7. News From Our Water Cooler: “Impact Buyers”

Typically we let buzzwords sit awhile before using them, like a wine that must age before we know its real worth, but we’re finding it hard to resist the idea of “impact buyers”.

The term popped up in a recent conversation with Kingston’s innovative Cultural Services team, used to describe how arts and cultural programs create highly valued social impacts in the community.

Authors like Jason Saul in The End of Fundraising: Raise More Money by Selling Your Impact describe how impact buyers attach real economic value to social outcomes and act like consumers to purchase those social benefits — they could be funders, investors, corporate citizens, employees, partners, service providers or individuals who pay for some product, service or experience to support social outcomes.

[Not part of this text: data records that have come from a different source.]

4-amino-4-deoxy-alpha-L-arabinose undecaprenyl phosphate biosynthesis in Serratia marcescens

Class: Glycolipid biosynthesis. Proteins placed by automatic annotation (unreviewed entries).

Sub-pathway: 4-amino-4-deoxy-alpha-L-arabinose undecaprenyl phosphate from UDP-4-deoxy-4-formamido-beta-L-arabinose and undecaprenyl phosphate
Step 1 of 2: undecaprenyl-phosphate 4-deoxy-4-formamido-L-arabinose transferase (EC 2.4.2.53). Genes: arnC (A0A059XMS6)
  UDP-4-deoxy-4-formamido-beta-L-arabinose + di-trans,octa-cis-undecaprenyl phosphate = 4-deoxy-4-formamido-alpha-L-arabinopyranosyl di-trans,octa-cis-undecaprenyl phosphate + UDP [RHEA:27722]
Step 2 of 2: 4-deoxy-4-formamido-L-arabinose-phosphoundecaprenol deformylase (EC 3.5.1.n3). Genes: arnD (A0A059XIP8)
  4-deoxy-4-formamido-alpha-L-arabinopyranosyl di-trans,octa-cis-undecaprenyl phosphate + H2O = 4-amino-4-deoxy-alpha-L-arabinopyranosyl di-trans,octa-cis-undecaprenyl phosphate + formate [RHEA:27734]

The idea of an “impact buyer” also applies in many other contexts outside of the arts, and is a fresh way to look at the feature/benefit distinction. We buy fair trade coffee for the social impact on farmers. We make a hospital donation to support a healthier community. We pay to hear a great speaker to stimulate imagination and learning. We support recreation programs to make a difference for youth.

It’s always worth being reminded that we aren’t buying the ¼-inch drill bit (feature) — it’s the ¼-inch hole (benefit) we want. It may not be the product or service or funding/investment opportunity, but the social impact we seek.

8. Closing Thought

“Man is rated the highest animal, at least among all animals who returned the questionnaire.”